Excerpts from a dataset:
..........
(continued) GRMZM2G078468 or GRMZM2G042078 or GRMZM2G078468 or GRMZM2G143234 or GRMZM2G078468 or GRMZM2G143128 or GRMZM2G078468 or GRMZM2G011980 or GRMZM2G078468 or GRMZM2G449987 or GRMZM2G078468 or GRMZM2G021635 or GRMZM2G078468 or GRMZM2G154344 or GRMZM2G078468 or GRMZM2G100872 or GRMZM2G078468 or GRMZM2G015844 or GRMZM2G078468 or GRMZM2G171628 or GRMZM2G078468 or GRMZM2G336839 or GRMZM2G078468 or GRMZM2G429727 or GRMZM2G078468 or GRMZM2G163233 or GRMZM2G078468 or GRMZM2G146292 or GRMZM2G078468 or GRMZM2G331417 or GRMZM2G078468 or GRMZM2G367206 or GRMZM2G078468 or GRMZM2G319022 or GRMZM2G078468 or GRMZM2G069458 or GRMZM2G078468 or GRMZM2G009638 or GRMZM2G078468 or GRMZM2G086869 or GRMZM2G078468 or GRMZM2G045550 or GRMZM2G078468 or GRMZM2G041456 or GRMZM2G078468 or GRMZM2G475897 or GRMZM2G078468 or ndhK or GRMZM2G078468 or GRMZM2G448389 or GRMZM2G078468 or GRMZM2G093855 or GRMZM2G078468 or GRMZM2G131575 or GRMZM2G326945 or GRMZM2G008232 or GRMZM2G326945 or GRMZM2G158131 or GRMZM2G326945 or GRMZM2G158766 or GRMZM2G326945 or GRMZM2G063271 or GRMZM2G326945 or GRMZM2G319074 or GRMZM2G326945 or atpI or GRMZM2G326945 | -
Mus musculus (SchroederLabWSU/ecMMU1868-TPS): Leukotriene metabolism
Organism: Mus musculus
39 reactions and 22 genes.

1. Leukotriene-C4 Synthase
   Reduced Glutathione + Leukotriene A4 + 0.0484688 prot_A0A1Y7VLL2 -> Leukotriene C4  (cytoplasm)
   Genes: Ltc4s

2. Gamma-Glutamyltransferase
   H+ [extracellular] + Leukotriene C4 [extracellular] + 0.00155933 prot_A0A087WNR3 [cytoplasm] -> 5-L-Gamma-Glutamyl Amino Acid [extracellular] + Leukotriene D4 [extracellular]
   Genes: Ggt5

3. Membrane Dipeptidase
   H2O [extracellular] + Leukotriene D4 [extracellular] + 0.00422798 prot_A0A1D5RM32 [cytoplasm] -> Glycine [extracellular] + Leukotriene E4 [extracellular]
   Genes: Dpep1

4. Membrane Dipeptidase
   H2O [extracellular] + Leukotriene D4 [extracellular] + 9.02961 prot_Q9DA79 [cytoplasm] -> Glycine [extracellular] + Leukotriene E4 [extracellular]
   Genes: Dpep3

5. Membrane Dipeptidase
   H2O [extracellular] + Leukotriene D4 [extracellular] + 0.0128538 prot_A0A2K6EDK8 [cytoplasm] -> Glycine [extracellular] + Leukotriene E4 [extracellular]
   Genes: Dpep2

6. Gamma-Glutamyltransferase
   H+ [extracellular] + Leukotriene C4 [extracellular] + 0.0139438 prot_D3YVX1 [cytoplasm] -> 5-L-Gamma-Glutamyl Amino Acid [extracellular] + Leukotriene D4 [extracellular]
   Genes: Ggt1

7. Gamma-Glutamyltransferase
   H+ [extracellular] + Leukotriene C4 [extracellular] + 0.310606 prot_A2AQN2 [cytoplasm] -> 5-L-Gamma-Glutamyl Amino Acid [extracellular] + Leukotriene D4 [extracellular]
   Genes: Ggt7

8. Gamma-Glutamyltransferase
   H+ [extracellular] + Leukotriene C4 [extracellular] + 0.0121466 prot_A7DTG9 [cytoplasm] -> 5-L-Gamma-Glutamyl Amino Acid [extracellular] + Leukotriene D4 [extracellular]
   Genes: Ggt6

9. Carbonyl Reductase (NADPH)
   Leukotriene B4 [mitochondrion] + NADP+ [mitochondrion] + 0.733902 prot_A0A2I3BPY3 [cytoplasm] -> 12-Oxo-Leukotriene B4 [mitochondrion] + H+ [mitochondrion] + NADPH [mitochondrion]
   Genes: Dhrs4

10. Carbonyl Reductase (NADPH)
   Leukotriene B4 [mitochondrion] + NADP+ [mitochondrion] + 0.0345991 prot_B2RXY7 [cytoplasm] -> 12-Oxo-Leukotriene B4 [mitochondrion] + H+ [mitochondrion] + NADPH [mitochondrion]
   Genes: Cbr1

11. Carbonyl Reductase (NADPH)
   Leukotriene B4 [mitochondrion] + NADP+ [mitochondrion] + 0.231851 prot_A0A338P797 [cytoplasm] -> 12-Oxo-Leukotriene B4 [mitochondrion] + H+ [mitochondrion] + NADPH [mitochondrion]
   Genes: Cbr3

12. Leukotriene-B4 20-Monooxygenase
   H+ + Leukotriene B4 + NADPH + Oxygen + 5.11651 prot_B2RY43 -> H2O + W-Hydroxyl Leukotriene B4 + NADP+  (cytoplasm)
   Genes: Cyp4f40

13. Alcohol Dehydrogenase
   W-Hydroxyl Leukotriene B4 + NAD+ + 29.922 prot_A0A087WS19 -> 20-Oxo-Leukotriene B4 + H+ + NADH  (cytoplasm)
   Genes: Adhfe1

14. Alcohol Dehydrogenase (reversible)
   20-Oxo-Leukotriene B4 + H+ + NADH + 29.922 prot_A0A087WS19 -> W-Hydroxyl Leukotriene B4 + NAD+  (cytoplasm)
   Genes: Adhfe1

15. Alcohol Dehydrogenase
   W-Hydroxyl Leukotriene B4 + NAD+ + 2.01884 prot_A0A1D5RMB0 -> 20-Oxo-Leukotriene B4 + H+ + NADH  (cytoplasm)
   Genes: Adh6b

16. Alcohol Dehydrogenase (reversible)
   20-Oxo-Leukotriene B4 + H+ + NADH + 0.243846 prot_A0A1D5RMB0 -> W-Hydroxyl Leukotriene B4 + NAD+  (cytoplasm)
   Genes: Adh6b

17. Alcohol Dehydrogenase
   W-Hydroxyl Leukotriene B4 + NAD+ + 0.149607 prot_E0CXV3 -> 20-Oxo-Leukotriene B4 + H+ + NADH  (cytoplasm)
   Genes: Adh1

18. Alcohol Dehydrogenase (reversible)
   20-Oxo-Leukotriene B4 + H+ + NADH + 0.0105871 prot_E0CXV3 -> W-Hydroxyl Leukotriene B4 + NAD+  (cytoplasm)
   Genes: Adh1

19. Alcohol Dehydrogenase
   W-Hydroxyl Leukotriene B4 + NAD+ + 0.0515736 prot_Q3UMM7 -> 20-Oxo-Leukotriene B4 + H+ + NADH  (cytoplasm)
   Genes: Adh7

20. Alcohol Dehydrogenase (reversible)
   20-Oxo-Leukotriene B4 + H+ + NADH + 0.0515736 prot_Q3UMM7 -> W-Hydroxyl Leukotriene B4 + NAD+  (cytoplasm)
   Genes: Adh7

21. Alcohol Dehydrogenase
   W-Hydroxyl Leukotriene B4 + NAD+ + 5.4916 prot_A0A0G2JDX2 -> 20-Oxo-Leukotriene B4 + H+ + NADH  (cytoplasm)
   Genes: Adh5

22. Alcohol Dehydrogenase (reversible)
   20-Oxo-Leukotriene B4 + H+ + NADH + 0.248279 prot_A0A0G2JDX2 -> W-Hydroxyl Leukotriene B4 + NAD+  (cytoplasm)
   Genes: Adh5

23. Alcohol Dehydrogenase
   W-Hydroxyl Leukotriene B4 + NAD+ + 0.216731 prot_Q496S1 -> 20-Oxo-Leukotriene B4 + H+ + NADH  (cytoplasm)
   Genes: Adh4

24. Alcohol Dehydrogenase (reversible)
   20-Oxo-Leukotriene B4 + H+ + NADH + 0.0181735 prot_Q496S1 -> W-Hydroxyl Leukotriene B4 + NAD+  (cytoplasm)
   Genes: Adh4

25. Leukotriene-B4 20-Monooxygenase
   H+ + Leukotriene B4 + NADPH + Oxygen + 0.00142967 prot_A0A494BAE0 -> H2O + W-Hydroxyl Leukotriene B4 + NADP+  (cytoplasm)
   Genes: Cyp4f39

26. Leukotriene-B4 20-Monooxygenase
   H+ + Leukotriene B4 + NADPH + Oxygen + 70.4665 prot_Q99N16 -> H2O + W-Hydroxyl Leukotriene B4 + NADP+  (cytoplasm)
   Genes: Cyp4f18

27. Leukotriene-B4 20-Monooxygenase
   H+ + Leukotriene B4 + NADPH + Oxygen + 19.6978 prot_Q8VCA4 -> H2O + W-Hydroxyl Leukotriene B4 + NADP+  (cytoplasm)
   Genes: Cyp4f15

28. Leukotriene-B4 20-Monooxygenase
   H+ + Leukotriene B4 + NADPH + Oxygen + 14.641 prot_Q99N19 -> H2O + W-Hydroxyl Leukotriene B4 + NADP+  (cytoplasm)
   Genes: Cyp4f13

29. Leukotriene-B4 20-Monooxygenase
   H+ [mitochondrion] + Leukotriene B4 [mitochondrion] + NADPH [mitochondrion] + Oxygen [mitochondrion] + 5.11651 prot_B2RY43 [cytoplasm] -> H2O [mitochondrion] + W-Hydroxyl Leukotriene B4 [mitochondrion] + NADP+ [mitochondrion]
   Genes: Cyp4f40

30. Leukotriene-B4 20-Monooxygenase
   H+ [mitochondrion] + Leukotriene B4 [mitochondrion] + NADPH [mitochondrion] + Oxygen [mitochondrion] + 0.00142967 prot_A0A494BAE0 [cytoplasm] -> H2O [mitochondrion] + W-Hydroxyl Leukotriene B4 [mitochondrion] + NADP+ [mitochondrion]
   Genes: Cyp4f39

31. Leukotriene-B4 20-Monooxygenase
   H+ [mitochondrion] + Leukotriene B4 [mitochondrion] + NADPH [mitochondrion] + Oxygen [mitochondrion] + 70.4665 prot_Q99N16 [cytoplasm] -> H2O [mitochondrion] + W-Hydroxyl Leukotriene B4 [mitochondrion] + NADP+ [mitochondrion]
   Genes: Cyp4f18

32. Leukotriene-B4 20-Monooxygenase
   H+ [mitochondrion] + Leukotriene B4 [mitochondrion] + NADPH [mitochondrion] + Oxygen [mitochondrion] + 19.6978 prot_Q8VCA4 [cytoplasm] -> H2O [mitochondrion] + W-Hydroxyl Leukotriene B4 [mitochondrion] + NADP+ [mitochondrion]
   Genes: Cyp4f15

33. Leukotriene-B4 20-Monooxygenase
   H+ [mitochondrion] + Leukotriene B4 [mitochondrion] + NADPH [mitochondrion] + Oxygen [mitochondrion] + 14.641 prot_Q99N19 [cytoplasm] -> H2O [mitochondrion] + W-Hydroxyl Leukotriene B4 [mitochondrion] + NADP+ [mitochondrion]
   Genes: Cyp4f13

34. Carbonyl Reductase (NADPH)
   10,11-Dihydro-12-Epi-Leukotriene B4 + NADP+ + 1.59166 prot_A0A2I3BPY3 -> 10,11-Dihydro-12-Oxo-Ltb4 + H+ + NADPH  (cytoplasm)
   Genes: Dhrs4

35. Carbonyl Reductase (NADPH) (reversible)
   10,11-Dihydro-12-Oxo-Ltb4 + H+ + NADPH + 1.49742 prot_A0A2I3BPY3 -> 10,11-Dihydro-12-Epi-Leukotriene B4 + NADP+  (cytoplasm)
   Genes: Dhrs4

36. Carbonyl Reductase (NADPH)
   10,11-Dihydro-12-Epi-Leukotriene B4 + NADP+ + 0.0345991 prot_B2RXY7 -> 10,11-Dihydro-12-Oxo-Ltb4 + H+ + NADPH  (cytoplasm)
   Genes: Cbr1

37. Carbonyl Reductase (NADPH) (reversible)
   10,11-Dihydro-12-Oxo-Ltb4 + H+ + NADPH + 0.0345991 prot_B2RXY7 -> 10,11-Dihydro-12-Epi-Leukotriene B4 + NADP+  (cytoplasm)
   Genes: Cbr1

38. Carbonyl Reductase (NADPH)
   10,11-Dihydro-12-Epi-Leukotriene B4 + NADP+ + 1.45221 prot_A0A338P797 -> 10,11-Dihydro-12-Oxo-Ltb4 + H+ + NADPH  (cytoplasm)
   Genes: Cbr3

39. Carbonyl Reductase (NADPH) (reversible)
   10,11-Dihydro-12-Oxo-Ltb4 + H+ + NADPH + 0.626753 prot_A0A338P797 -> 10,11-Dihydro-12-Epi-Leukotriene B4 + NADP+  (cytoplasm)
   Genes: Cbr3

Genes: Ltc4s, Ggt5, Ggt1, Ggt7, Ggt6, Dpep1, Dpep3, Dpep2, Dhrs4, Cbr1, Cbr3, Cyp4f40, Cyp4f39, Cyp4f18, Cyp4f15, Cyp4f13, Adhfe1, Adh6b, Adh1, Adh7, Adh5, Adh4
..........
### WHAT THE TASK ASKS
Find every line in the records that has the word "NADH". Copy those lines.

### EXERCISE ANSWER
   W-Hydroxyl Leukotriene B4 + NAD+ + 29.922 prot_A0A087WS19 -> 20-Oxo-Leukotriene B4 + H+ + NADH  (cytoplasm)
   20-Oxo-Leukotriene B4 + H+ + NADH + 29.922 prot_A0A087WS19 -> W-Hydroxyl Leukotriene B4 + NAD+  (cytoplasm)
   W-Hydroxyl Leukotriene B4 + NAD+ + 2.01884 prot_A0A1D5RMB0 -> 20-Oxo-Leukotriene B4 + H+ + NADH  (cytoplasm)
   20-Oxo-Leukotriene B4 + H+ + NADH + 0.243846 prot_A0A1D5RMB0 -> W-Hydroxyl Leukotriene B4 + NAD+  (cytoplasm)
   W-Hydroxyl Leukotriene B4 + NAD+ + 0.149607 prot_E0CXV3 -> 20-Oxo-Leukotriene B4 + H+ + NADH  (cytoplasm)
   20-Oxo-Leukotriene B4 + H+ + NADH + 0.0105871 prot_E0CXV3 -> W-Hydroxyl Leukotriene B4 + NAD+  (cytoplasm)
   W-Hydroxyl Leukotriene B4 + NAD+ + 0.0515736 prot_Q3UMM7 -> 20-Oxo-Leukotriene B4 + H+ + NADH  (cytoplasm)
   20-Oxo-Leukotriene B4 + H+ + NADH + 0.0515736 prot_Q3UMM7 -> W-Hydroxyl Leukotriene B4 + NAD+  (cytoplasm)
   W-Hydroxyl Leukotriene B4 + NAD+ + 5.4916 prot_A0A0G2JDX2 -> 20-Oxo-Leukotriene B4 + H+ + NADH  (cytoplasm)
   20-Oxo-Leukotriene B4 + H+ + NADH + 0.248279 prot_A0A0G2JDX2 -> W-Hydroxyl Leukotriene B4 + NAD+  (cytoplasm)
   W-Hydroxyl Leukotriene B4 + NAD+ + 0.216731 prot_Q496S1 -> 20-Oxo-Leukotriene B4 + H+ + NADH  (cytoplasm)
   20-Oxo-Leukotriene B4 + H+ + NADH + 0.0181735 prot_Q496S1 -> W-Hydroxyl Leukotriene B4 + NAD+  (cytoplasm)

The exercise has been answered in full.